El primer peligro no es específico de la relación entre psicología y derecho, sino de todos los procesos de especialización y profesionalización de
la psicología, aunque aquí adquiere matices particulares. En efecto, añade
Ibáñez, lo que se intenta demostrar normalmente es que los conocimientos
producidos por las ciencias psicosociales pueden aplicarse con utilidad
para resolver algunos problemas específicos de tal o cual área. Además, a
partir del momento en que un núcleo ha conseguido cristalizar en el seno
de una especialidad, su desarrollo tiende a autonomizarse y a volverse
relativamente independiente de la ciencia de la que proviene, con todos
los inconvenientes que ello conlleva.

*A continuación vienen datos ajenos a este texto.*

Modules complete in this genome:
- Riboflavin biosynthesis, plants and bacteria, GTP => riboflavin/FMN/FAD (M00125)
- Tetrahydrofolate biosynthesis, GTP => THF (M00126)
- Adenine ribonucleotide biosynthesis, IMP => ADP,ATP (M00049)
- Pyrimidine ribonucleotide biosynthesis, UMP => UDP/UTP,CDP/CTP (M00052)
- C1-unit interconversion, prokaryotes (M00140)
- Menaquinone biosynthesis, chorismate (+ polyprenyl-PP) => menaquinol (M00116)
- Pantothenate biosynthesis, valine/L-aspartate => pantothenate (M00119)
- Coenzyme A biosynthesis, pantothenate => CoA (M00120)
- Biotin biosynthesis, pimeloyl-ACP/CoA => biotin (M00123)
- Biotin biosynthesis, BioW pathway, pimelate => pimeloyl-CoA => biotin (M00577)
- Lipoic acid biosynthesis, animals and bacteria, octanoyl-ACP => dihydrolipoyl-H => dihydrolipoyl-E2 (M00883)
- Molybdenum cofactor biosynthesis, GTP => molybdenum cofactor (M00880)
- Heme biosynthesis, bacteria, glutamyl-tRNA => coproporphyrin III => heme (M00926)
- Pyridoxal phosphate biosynthesis, R5P + glyceraldehyde-3P + glutamine => pyridoxal-P (M00916)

Es lo que ha pasado con la psicología jurídica, aunque algo similar deberíamos decir de las demás aplicaciones psicosociales (psicología política, laboral, ambiental, etc.). De hecho,
es innegable que la relación entre el derecho y los saberes psicosociales
ha sido hasta el presente una relación de tipo esencialista instrumental,
basada en el supuesto de que los saberes psicosociales son funcionales
para el correcto proceder del dispositivo jurídico. Los saberes psicosociales pueden informar con provecho, y por ello mejorar, el quehacer
judicial en casi toda su extensión. Esta línea de colaboración es, sin
duda, fructífera, pero con la condición de que no haga perder de vista lo
que debería constituir la preocupación esencial y la aportación más
genuina de las ciencias psicososociales a la problemática del derecho:
instituir el campo del derecho como objeto de análisis psicosocial.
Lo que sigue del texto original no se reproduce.